[Data in this exercise Boundary: Start]

Pathway: Histidine metabolism - Burkholderia mallei 2002734299
KEGG pathway bmab00340
Organism: Burkholderia mallei 2002734299 (Prokaryotes > Bacteria > Betaproteobacteria > Burkholderia)
Class: Metabolism > Amino acid metabolism

Histidine biosynthesis, PRPP => histidine (module M00026, complete in this genome):
1. 5-Phospho-alpha-D-ribose 1-diphosphate <=> 1-(5-Phospho-D-ribosyl)-ATP. 1-(5-Phospho-D-ribosyl)-ATP + Diphosphate <=> ATP + 5-Phospho-alpha-D-ribose 1-diphosphate (R01071, EC 2.4.2.17). Catalysed by ATP phosphoribosyltransferase: hisG (BM45_20); ATP phosphoribosyltransferase regulatory subunit: hisZ (BM45_1564).
2. 1-(5-Phospho-D-ribosyl)-ATP => Phosphoribosyl-AMP. 1-(5-Phospho-D-ribosyl)-ATP + H2O <=> Phosphoribosyl-AMP + Diphosphate (R04035, EC 3.6.1.31). Catalysed by phosphoribosyl-ATP pyrophosphohydrolase: hisE (BM45_29).
3. Phosphoribosyl-AMP => 5-(5-Phospho-D-ribosylaminoformimino)-1-(5-phosphoribosyl)-imidazole-4-carboxamide. Phosphoribosyl-AMP + H2O <=> 5-(5-Phospho-D-ribosylaminoformimino)-1-(5-phosphoribosyl)-imidazole-4-carboxamide (R04037, EC 3.5.4.19). Catalysed by phosphoribosyl-AMP cyclohydrolase: BM45_28.
4. 5-(5-Phospho-D-ribosylaminoformimino)-1-(5-phosphoribosyl)-imidazole-4-carboxamide <=> N-(5'-Phospho-D-1'-ribulosylformimino)-5-amino-1-(5''-phospho-D-ribosyl)-4-imidazolecarboxamide (R04640, EC 5.3.1.16). Catalysed by phosphoribosylformimino-5-aminoimidazole carboxamide ribotide isomerase: hisA (BM45_26).
5. N-(5'-Phospho-D-1'-ribulosylformimino)-5-amino-1-(5''-phospho-D-ribosyl)-4-imidazolecarboxamide => D-erythro-1-(Imidazol-4-yl)glycerol 3-phosphate. N-(5'-Phospho-D-1'-ribulosylformimino)-5-amino-1-(5''-phospho-D-ribosyl)-4-imidazolecarboxamide + L-Glutamine <=> D-erythro-1-(Imidazol-4-yl)glycerol 3-phosphate + 1-(5'-Phosphoribosyl)-5-amino-4-imidazolecarboxamide + L-Glutamate (R04558, EC 4.3.2.10). Catalysed by imidazole glycerol-phosphate synthase subunit HisF: hisF (BM45_27); imidazole glycerol-phosphate synthase subunit HisH: hisH (BM45_25).
6. D-erythro-1-(Imidazol-4-yl)glycerol 3-phosphate => 3-(Imidazol-4-yl)-2-oxopropyl phosphate. D-erythro-1-(Imidazol-4-yl)glycerol 3-phosphate <=> 3-(Imidazol-4-yl)-2-oxopropyl phosphate + H2O (R03457, EC 4.2.1.19). Catalysed by imidazoleglycerol-phosphate dehydratase: BM45_23.
7. 3-(Imidazol-4-yl)-2-oxopropyl phosphate <=> L-Histidinol phosphate. L-Histidinol phosphate + 2-Oxoglutarate <=> 3-(Imidazol-4-yl)-2-oxopropyl phosphate + L-Glutamate (R03243, EC 2.6.1.9). Catalysed by histidinol-phosphate aminotransferase: BM45_1709, hisC (BM45_22), hisC (BM45_2868).
8. L-Histidinol phosphate => L-Histidinol. L-Histidinol phosphate + H2O <=> L-Histidinol + Orthophosphate (R03013, EC 3.1.3.15). Catalysed by histidinol-phosphatase: BM45_2486.
9. L-Histidinol => L-Histidinal. L-Histidinol + NAD+ <=> L-Histidinal + NADH + H+ (R03012, EC 1.1.1.23). Catalysed by histidinol dehydrogenase: hisD (BM45_21).
10. L-Histidinal => L-Histidine. L-Histidinal + H2O + NAD+ <=> L-Histidine + NADH + H+ (R01163, EC 1.1.1.23). Catalysed by histidinol dehydrogenase: hisD.

Histidine degradation, histidine => N-formiminoglutamate => glutamate (module M00045, complete in this genome):
1. L-Histidine => Urocanate. L-Histidine <=> Urocanate + Ammonia (R01168, EC 4.3.1.3). Catalysed by histidine ammonia-lyase: hutH (BM45_1063).
2. Urocanate => 4-Imidazolone-5-propanoate. 4-Imidazolone-5-propanoate <=> Urocanate + H2O (R02914, EC 4.2.1.49). Catalysed by urocanate hydratase: hutU (BM45_1065).
3. 4-Imidazolone-5-propanoate => N-Formimino-L-glutamate. 4-Imidazolone-5-propanoate + H2O <=> N-Formimino-L-glutamate (R02288, EC 3.5.2.7). Catalysed by imidazolonepropionase: hutI (BM45_1067).
4. N-Formimino-L-glutamate => N-Formyl-L-glutamate. N-Formimino-L-glutamate + H2O <=> N-Formyl-L-glutamate + Ammonia (R02286, EC 3.5.3.13). Catalysed by formimidoylglutamate deiminase: hutF (BM45_1068).
5. N-Formyl-L-glutamate => L-Glutamate. N-Formyl-L-glutamate + H2O <=> Formate + L-Glutamate (R00525, EC 3.5.1.68). Catalysed by N-formylglutamate deformylase: hutG (BM45_1069).

Further reactions:
  L-Glutamate + L-Cysteine => gamma-L-Glutamyl-L-cysteine. ATP + L-Glutamate + L-Cysteine <=> ADP + Orthophosphate + gamma-L-Glutamyl-L-cysteine (R00894, EC 6.3.2.2). Catalysed by glutamate---cysteine ligase: gshA (BM45_2781), gshA (BM45_448).
  Imidazole-4-acetaldehyde => Imidazole-4-acetate. Imidazole-4-acetaldehyde + NAD+ + H2O <=> Imidazole-4-acetate + NADH + H+ (R04065, EC 1.2.1.3). Catalysed by aldehyde dehydrogenase (NAD+): BM45_1142, BM45_1591.

Compounds on the map:
L-Glutamate; 2-Oxoglutarate; L-Aspartate; L-Cysteine; 5-Phospho-alpha-D-ribose 1-diphosphate; L-Histidine; Carnosine; Histamine; N-Formimino-L-glutamate; gamma-L-Glutamyl-L-cysteine; Urocanate; L-Histidinol; N-Formyl-L-aspartate; N-Formyl-L-glutamate; L-Histidinol phosphate; N(pi)-Methyl-L-histidine; beta-Alanyl-N(pi)-methyl-L-histidine; 3-(Imidazol-4-yl)-2-oxopropyl phosphate; L-Histidinal; 1-(5-Phospho-D-ribosyl)-ATP; Phosphoribosyl-AMP; Imidazole-4-acetate; Imidazol-5-yl-pyruvate; N-Formimino-L-aspartate; 4-Imidazolone-5-propanoate; 1-(5-Phosphoribosyl)imidazole-4-acetate; D-erythro-1-(Imidazol-4-yl)glycerol 3-phosphate; 1-(5'-Phosphoribosyl)-5-amino-4-imidazolecarboxamide; 5-(5-Phospho-D-ribosylaminoformimino)-1-(5-phosphoribosyl)-imidazole-4-carboxamide; N-(5'-Phospho-D-1'-ribulosylformimino)-5-amino-1-(5''-phospho-D-ribosyl)-4-imidazolecarboxamide; N-Methylhistamine; Imidazole-4-acetaldehyde; (1-Ribosylimidazole)-4-acetate; 4-Imidazolone-5-acetate; 4-(beta-Acetylaminoethyl)imidazole; Hydantoin-5-propionate; Imidazole lactate; Ergothioneine; Thiourocanic acid; 4-Oxoglutaramate; Hercynine; Methylimidazole acetaldehyde; Methylimidazoleacetic acid; N-Carbamyl-L-glutamate; Isoglutamine; Formylisoglutamine; Dihydrourocanate; S-(Hercyn-2-yl)-L-cysteine S-oxide; gamma-L-Glutamyl-S-(hercyn-2-yl)-L-cysteine S-oxide

Modules complete in this genome:
  Histidine biosynthesis, PRPP => histidine (M00026)
  Histidine degradation, histidine => N-formiminoglutamate => glutamate (M00045)

Related pathways:
  Pentose phosphate pathway; Purine metabolism; Alanine, aspartate and glutamate metabolism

[Data in this exercise Boundary: End]

Work task: The lines you need are those containing "Orthophosphate"; find them in the records and copy them.

Expected answer:
8. L-Histidinol phosphate => L-Histidinol. L-Histidinol phosphate + H2O <=> L-Histidinol + Orthophosphate (R03013, EC 3.1.3.15). Catalysed by histidinol-phosphatase: BM45_2486.
  L-Glutamate + L-Cysteine => gamma-L-Glutamyl-L-cysteine. ATP + L-Glutamate + L-Cysteine <=> ADP + Orthophosphate + gamma-L-Glutamyl-L-cysteine (R00894, EC 6.3.2.2). Catalysed by glutamate---cysteine ligase: gshA (BM45_2781), gshA (BM45_448).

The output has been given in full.